**Work to complete**
Could you copy, exactly as written, every line from the first line of the records through the one containing "Up-regulated or higher"?

────────────────────────────────────────

Organism: Homo sapiens
Source: Enrichr library L1000 Kinase and GPCR Perturbations
Set type: genes differentially expressed after knockdown, knockout, mutation or overexpression of the named gene
Resource: https://clue.io/

Up-regulated or higher (300):
ATP10A RAMP2 RHOBTB2 SAP30BP PRKACA PCDH11Y LPIN1 SPAG11B ASCL3 FLT4 RUNX3 ZBTB17 GRK5 LINC00472 RNF220 MAP4K1 SOX18 KLHL28 AANAT TRADD NR2C1 PIN4 MAMLD1 EOLA2 RFPL2
BACE2 KCNJ9 GLRA2 APAF1 UNKL DAP3 TEX28 SPAG11A RHOA RBFOX2 GPS2 CCNT1 ARR3 IL4 ASNS RAB4A CASP9 PITPNM3 CYLD HTR1A CHERP GABRB2 GTF3C3 SERINC1 LOC441601
MTHFR PLA2G2D SIRT3 SPEN PIGN HS6ST1 GSN-AS1 TMEM87A POFUT1 SP140 CABP5 SMARCA5 FOXL1 LAX1 PLAG1 DNAJC16 ERI2 ZXDC KRT19P2 GPR4 KRI1 CIDEA BNIP3L KLF12 SENP7
DERL2 ASAP1-IT1 SYT12 TRPC2 PFKFB1 DIDO1 CHST10 CHST7 DEF8 PIAS4 SEPTIN4 DCUN1D2 EPB41 NPPA UBQLN4 FZD9 SIGLEC1 SIRPG ELP6 ME2 GJD2 SORBS2 CYP19A1 ARL4C PHF2
DSG3 KCNG1 VIPR2 PDYN SOCS1 ARAP1 CXXC4 AGRP NXPE4 EP300 SYNPO2L DEFA6 FXR1 ZIC3 PLAC1 USP29 KCNA2 SCARB1 RAVER2 KCMF1 THBS3 OR10H2 ECEL1 WDR73 CA14
FGF23 LAMP1 ADRM1 SMAD4 DAXX HAP1 MPIG6B ALX3 GDF5 PPP1R10 FTO ATP10B CHRNB2 ASXL1 CHAD ATAD5 ANGPT4 DGKQ UBASH3A PDE4D PECR HACL2 LIPE SLC1A7 RAE1
TBC1D12 RB1CC1 LRRC41 TSHZ2 GPR107 KSR1 SMAD2 MDK NRG2 CATSPERZ NDUFB3 TBC1D2B EIF4G1 KDM5C QSOX1 SCRG1 KCNK13 HTR4 IFT74 PRP4K FCER1A GCLC RS1 NAV3 FRAS1
KANK1 PCDHB1 NDUFB2 GNL3 FLJ11292 CD40LG DRD2 FAM215A PARN MRPL42 ZNF516 GPR22 MRPL40 PIGO GP1BA CD80 UGGT2 MYLK VGLL3 FAAP24 UBE2O SIAH1 CAMTA1 PEF1 DLX4
GBX1 FOXJ3 ITGA9 GPX5 KHDRBS2 HELLS KRT8P12 ZNF143 ATP5MC1 CMKLR2 LATS1 LAGE3 MYL6 CANT1 DIS3 ARAP3 RABGGTA ZNF189 SIGLEC7 OR2F2 HSPD1 PDE6G GRIN1 SEC24B NTSR2
TM2D1 ADRA2B SPATA1 ALX1 ZNF281 GPR75 SLC4A10 LILRB5 GADD45GIP1 RGS11 CST8 HERC2P3 HTR1D PCDH12 RPP40 SASH1 WDR7 SLC52A1 TSPAN1 INPP4A GATA2 GDF11 PEMT PRM1 RAPGEF1
KDM5A PAX7 KCNS1 MAU2 GPC1 P2RX3 RPS24 SYN3 VPS53 NAAA MOK POLR3E H4C1 P2RX2 UBTF AURKC SRSF5 WIZ HYMAI SNRK SLC4A5 EDA FBL ZNRD2 WDR46
CBFB SNORA21 RAX ZIC4 DEFA5 VPS52 RAB20 GPR135 WNT6 RGS7 HOXC8 SLC49A3 MED23 NSUN3 DRC4 DSPP HRC ASMTL-AS1 DIAPH1 SYNGR4 HECW1 MTMR14 TRPV5 DKC1 SLC25A4

Down-regulated or lower (300):
ABCB8, ADAM30, ADAP1, ADGRL3, ADRA1D, AFF1, AGRN, AKAP11, AMACR, AMDHD2, AMH, ANKRD2, ANKRD26, APP, ARHGAP35, ARID3A, ASB1, ATG13, ATG9A, ATIC, ATP11A, B3GALT5, B4GALT1, BAZ2A, BCAS1,
BCL7C, BICD2, BIRC2, BMP10, BMP6, BNIP1, BRINP2, C10orf88, C1orf21, C2CD5, CACFD1, CAST, CDK19, CEBPE, CERS2, CFAP298, CHN2, CHRD, CHRNA9, CLTA, CNTNAP3B, COA4, COG2, COPA, CPLX2,
CRYAB, CRYBG2, CT62, CYP1A1, CYP2R1, DCTN5, DERA, DMD, DMPK, DNASE1L2, DNM2, DNM3, DRG2, DSTNP2, DUSP3, E2F6, EEF1A1, EFCAB14, EFHC2, EHMT2, EIF2B1, EIF3L, EIF4A2, EIF4B, ENOSF1,
ENSA, EPM2A, ERGIC3, ERMP1, ESR2, ESRRB, ETV3, ETV4, F2RL3, FABP2, FABP7, FAM66D, FBXO22, FCN2, FER1L4, FETUB, FKBP1A, FLJ11710, FZR1, G6PD, GABRB1, GATA3, GCFC2, GDAP2, GFOD2,
GID4, GNPDA1, GPR12, GRID2, GRK2, GTF2H1, H2BC12, H2BC12L, HCG4, HECTD3, HIF1AN, HMCES, HMGA1, HMGA2, HNRNPC, HOXD12, HSPB1, IL26, IL37, ILK, IPO4, IPO8, IQCH, IRS4, ITGA2,
ITGB5, KCNJ14, KHDC4, KHSRP, KIAA1614, KIF25-AS1, KLHL23, KPNA3, L3MBTL1, LCP1, LIMD1, LINC02249, LMTK1, LMTK2, LNPEP, LOC100129361, LOC399904, LPAR2, LRRC1, LRRC20, MACROH2A1, MALT1, MAP3K9, MAPKAPK2, MBOAT7,
MCCC2, MCM3AP, MDH2, ME1, MEFV, MIF, MKKS, MLLT1, MLLT10, MLX, MMP20, MORF4L1, MPPED1, MRPS34, MSH3, MYT1, NDUFA10, NDUFAF5, NPDC1, NPTXR, NRBP1, NRSN2, NUFIP1, NUP205, ODF1,
OLAH, OR1F2P, OR7E19P, OR7E24, OSBPL7, PACRG, PAICS, PAIP2B, PALS2, PAQR6, PCDHA5, PCDHGA11, PCNA, PFKFB2, PGK2, PGP, PLS1, PLXNB1, PLXNB3, PML, PMS2P4, POLDIP3, POLR2I, POU2F3, POU3F3,
PPIA, PPP3CC, PRKACG, PROS1, PRRC2B, PTGDR, PTPN21, PTPRA, RAD9A, RB1, RBM15B, RBM8A, RBMXL2, RBPJL, RERGL, RETSAT, REXO4, RFXAP, RIMS3, RMND1, RNASE4, RNF6, ROBO4, RPIA, RPL23AP53,
RPL39, RPL41, RPLP0, RPLP1, RPS10, RPS13, RPS29, RPS5, RRP15, SAP18, SCAMP1, SDF2, SESN1, SH3GL3, SKP2, SLC25A20, SLC6A2, SLITRK2, SNRNP70, SNRPA1, SNRPB2, SPCS3, SQSTM1, SSBP3, SSNA1,
ST6GAL1, STAT2, STAU2, STEAP1B, STX3, STXBP5L, SUPT5H, SURF2, SYT1, TADA2A, TAF5, TBC1D8B, TCEAL4, TCL6, TCP11, TEDAR, THAP11, TIMELESS, TIMM9, TLR4, TMEM259, TMEM260, TMPRSS11E, TNP1, TONSL,
TOR1A, TPH1, TREH, TRGV5, TSPOAP1, TUBB1, TYW2, UBE2M, UCHL3, UCP3, UNC119B, USP21, WASF1, WDR4, WDR62, WSB2, ZFR2, ZHX3, ZNF107, ZNF22, ZNF408, ZNF43, ZNF639, ZNF667, ZSWIM8

Gene list: PTK2B knockdown 96h MCF7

────────────────────────────────────────

**Task solution**
Organism: Homo sapiens
Source: Enrichr library L1000 Kinase and GPCR Perturbations
Set type: genes differentially expressed after knockdown, knockout, mutation or overexpression of the named gene
Resource: https://clue.io/

Up-regulated or higher (300):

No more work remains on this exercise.